The Stripe provider uses PaymentIntents with automatic_payment_methods enabled, which supports cards, Apple Pay, Google Pay, and other methods Stripe enables on your account.

Webhook configuration

Set up a Stripe webhook in your Stripe Dashboard pointing to:

https://your-domain.com/forms/payments/webhook/stripe/

Subscribe to payment_intent.succeeded and payment_intent.payment_failed events.

Writing a custom provider

Third-party providers self-register in their Django app's ready() method:

# myapp/providers.py
from django_forms_workflows.payments.base import (
    PaymentFlow,
    PaymentProvider,
    PaymentResult,
    PaymentStatus,
)

class MyProvider(PaymentProvider):
    def get_name(self):
        return "My Gateway"

    def get_flow_type(self):
        return PaymentFlow.REDIRECT

    def is_available(self):
        return bool(getattr(settings, "MY_GATEWAY_KEY", ""))

    def create_payment(self, amount, currency, description, metadata, idempotency_key):
        # Call your gateway API to create a checkout session
        session = my_gateway.create_session(amount=amount, currency=currency)
        return PaymentResult(
            success=True,
            status=PaymentStatus.PENDING,
            transaction_id=session.id,
            redirect_url=session.checkout_url,
        )

    def confirm_payment(self, transaction_id, request):
        result = my_gateway.get_payment(transaction_id)
        return PaymentResult(
            success=result.paid,
            status=PaymentStatus.COMPLETED if result.paid else PaymentStatus.FAILED,
            transaction_id=transaction_id,
        )

    def handle_webhook(self, request):
        # Verify and process webhook
        return PaymentResult(...)

    def refund_payment(self, transaction_id, amount=None, reason=None):
        my_gateway.refund(transaction_id, amount=amount)
        return PaymentResult(
            success=True,
            status=PaymentStatus.REFUNDED,
            transaction_id=transaction_id,
        )
# myapp/apps.py
from django.apps import AppConfig

class MyAppConfig(AppConfig):
    name = "myapp"

    def ready(self):
        from django_forms_workflows.payments import register_provider
        from .providers import MyProvider
        register_provider("my_gateway", MyProvider)
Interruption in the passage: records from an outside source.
Cardiolipin Biosynthesis CL(18:2(9Z,12Z)/20:2(11Z,14Z)/18:2(9Z,12Z)/22:5(7Z,10Z,13Z,16Z,19Z)) (SMP0218001)

Organism: Homo sapiens
Category: Metabolic

Description
Cardiolipin (CL) is an important component of the inner mitochondrial membrane where it constitutes about 20% of the total lipid composition. It is essential for the optimal function of numerous enzymes that are involved in mitochondrial energy metabolism (Wikipedia). Cardiolipin biosynthesis occurs mainly in the mitochondria, but there also exists an alternative synthesis route for CDP-diacylglycerol that takes place in the endoplasmic reticulum. This second route may supplement this pathway. All membrane-localized enzymes are coloured dark green in the image. First, dihydroxyacetone phosphate (or glycerone phosphate) from glycolysis is used by the cytosolic enzyme glycerol-3-phosphate dehydrogenase [NAD(+)] to synthesize sn-glycerol 3-phosphate. Second, the mitochondrial outer membrane enzyme glycerol-3-phosphate acyltransferase esterifies an acyl-group to the sn-1 position of sn-glycerol 3-phosphate to form 1-acyl-sn-glycerol 3-phosphate (lysophosphatidic acid or LPA). Third, the enzyme 1-acyl-sn-glycerol-3-phosphate acyltransferase converts LPA into phosphatidic acid (PA or 1,2-diacyl-sn-glycerol 3-phosphate) by esterifying an acyl-group to the sn-2 position of the glycerol backbone. PA is then transferred to the inner mitochondrial membrane to continue cardiolipin synthesis. Fourth, magnesium-dependent phosphatidate cytidylyltransferase catalyzes the conversion of PA into CDP-diacylglycerol. Fifth, CDP-diacylglycerol--glycerol-3-phosphate 3-phosphatidyltransferase synthesizes phosphatidylglycerophosphate (PGP). Sixth, phosphatidylglycerophosphatase and protein-tyrosine phosphatase dephosphorylates PGP to form phosphatidylglycerol (PG). Last, cardiolipin synthase catalyzes the synthesis of cardiolipin by transferring a phosphatidyl group from a second CDP-diacylglycerol to PG. It requires a divalent metal cation cofactor.

References
PMID 16678169, PMID 21173190, PMID 22409430, PMID 18238778, PMID 16460752, PMID 24549054, PMID 7772607, PMID 14702039, PMID 17974005
## Thiamine biosynthesis, prokaryotes, AIR (+ DXP/glycine) => TMP/TPP (module M00895, partly present)
(1) Sulfur-carrier protein <=> Adenylyl-[sulfur-carrier protein]. Reaction R07459. No gene of this genome is placed on this step.
(2) Adenylyl-[sulfur-carrier protein] <=> Thiocarboxy-[sulfur-carrier protein]. Reaction R07461. No gene of this genome is placed on this step.
(3) New starting compound: Glycine <=> Iminoglycine. Glycine + Oxygen <=> Iminoglycine + Hydrogen peroxide (R07463, EC 1.4.3.19). Catalysed by glycine oxidase: BO996_15100.
(4) 1-Deoxy-D-xylulose 5-phosphate + Iminoglycine + Thiocarboxy-[sulfur-carrier protein] <=> 2-[(2R,5Z)-2-Carboxy-4-methylthiazol-5(2H)-ylidene]ethyl phosphate. 1-Deoxy-D-xylulose 5-phosphate + Iminoglycine + Thiocarboxy-[sulfur-carrier protein] <=> 2-[(2R,5Z)-2-Carboxy-4-methylthiazol-5(2H)-ylidene]ethyl phosphate + Sulfur-carrier protein + 2 H2O (R10247, EC 2.8.1.10). Catalysed by thiazole synthase: BO996_15090.
(5) 2-[(2R,5Z)-2-Carboxy-4-methylthiazol-5(2H)-ylidene]ethyl phosphate <=> 2-(2-Carboxy-4-methylthiazol-5-yl)ethyl phosphate. Reaction R09977. No gene of this genome is placed on this step.
(6) New starting compound: Aminoimidazole ribotide <=> 4-Amino-2-methyl-5-(phosphooxymethyl)pyrimidine. Aminoimidazole ribotide + S-Adenosyl-L-methionine <=> 4-Amino-2-methyl-5-(phosphooxymethyl)pyrimidine + 5'-Deoxyadenosine + L-Methionine + Formate + CO (R03472, EC 4.1.99.17). Catalysed by phosphomethylpyrimidine synthase: BO996_10760.
(7) 4-Amino-2-methyl-5-(phosphooxymethyl)pyrimidine <=> 4-Amino-5-hydroxymethyl-2-methylpyrimidine diphosphate. ATP + 4-Amino-2-methyl-5-(phosphooxymethyl)pyrimidine <=> ADP + 4-Amino-5-hydroxymethyl-2-methylpyrimidine diphosphate (R04509, EC 2.7.4.7). Catalysed by hydroxymethylpyrimidine/phosphomethylpyrimidine kinase: BO996_07875, BO996_15105.
(8) 4-Amino-5-hydroxymethyl-2-methylpyrimidine diphosphate + 2-(2-Carboxy-4-methylthiazol-5-yl)ethyl phosphate <=> Thiamin monophosphate. 4-Amino-5-hydroxymethyl-2-methylpyrimidine diphosphate + 2-(2-Carboxy-4-methylthiazol-5-yl)ethyl phosphate <=> Thiamin monophosphate + Diphosphate + CO2 (R10712, EC 2.5.1.3). Catalysed by thiamine-phosphate pyrophosphorylase: BO996_15085.
(9) Thiamin monophosphate <=> Thiamin diphosphate. ATP + Thiamin monophosphate <=> ADP + Thiamin diphosphate (R00617, EC 2.7.4.16). Catalysed by thiamine-monophosphate kinase: BO996_03595.

## Ubiquinone biosynthesis, prokaryotes, chorismate (+ polyprenyl-PP) => ubiquinol (module M00117, partly present)
(1) Chorismate <=> 4-Hydroxybenzoate. Reaction R01302. No gene of this genome is placed on this step.
(2) 4-Hydroxybenzoate + all-trans-Polyprenyl diphosphate <=> 4-Hydroxy-3-polyprenylbenzoate. all-trans-Polyprenyl diphosphate + 4-Hydroxybenzoate <=> 4-Hydroxy-3-polyprenylbenzoate + Diphosphate (R05000, EC 2.5.1.39). Catalysed by 4-hydroxybenzoate polyprenyltransferase: BO996_05165.
(3) 4-Hydroxy-3-polyprenylbenzoate <=> 2-Polyprenylphenol. Reaction R04985. No gene of this genome is placed on this step.
(4) 2-Polyprenylphenol <=> 2-Polyprenyl-6-hydroxyphenol. Reaction R08768. No gene of this genome is placed on this step.
(5) 2-Polyprenyl-6-hydroxyphenol <=> 2-Polyprenyl-6-methoxyphenol. 2-Polyprenyl-6-hydroxyphenol + S-Adenosyl-L-methionine <=> 2-Polyprenyl-6-methoxyphenol + S-Adenosyl-L-homocysteine (R08769, EC 2.1.1.222). Catalysed by 2-polyprenyl-6-hydroxyphenyl methylase / 3-demethylubiquinone-9 3-methyltransferase: BO996_21425.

The provider will appear in the admin and form builder dropdowns automatically.

Admin integration

  • FormDefinition: A collapsible "Payment" fieldset exposes all seven payment configuration fields.
  • FormSubmission: A PaymentRecordInline shows all payment attempts for a submission (read-only).
  • PaymentRecord: A standalone read-only admin with search by transaction ID, status filtering, and date hierarchy.

Form builder integration

The form builder's settings panel includes a "Payment" section with:

  • Payment enabled toggle
  • Provider dropdown (populated from registry)
  • Amount type (fixed / from field)
  • Fixed amount input
  • Amount field selector
  • Currency input
  • Description template input

Sync and cloning

  • Clone forms action copies all seven payment fields to the cloned form.
  • Sync export/import serializes and restores payment configuration. PaymentRecord instances are not synced (they are runtime data).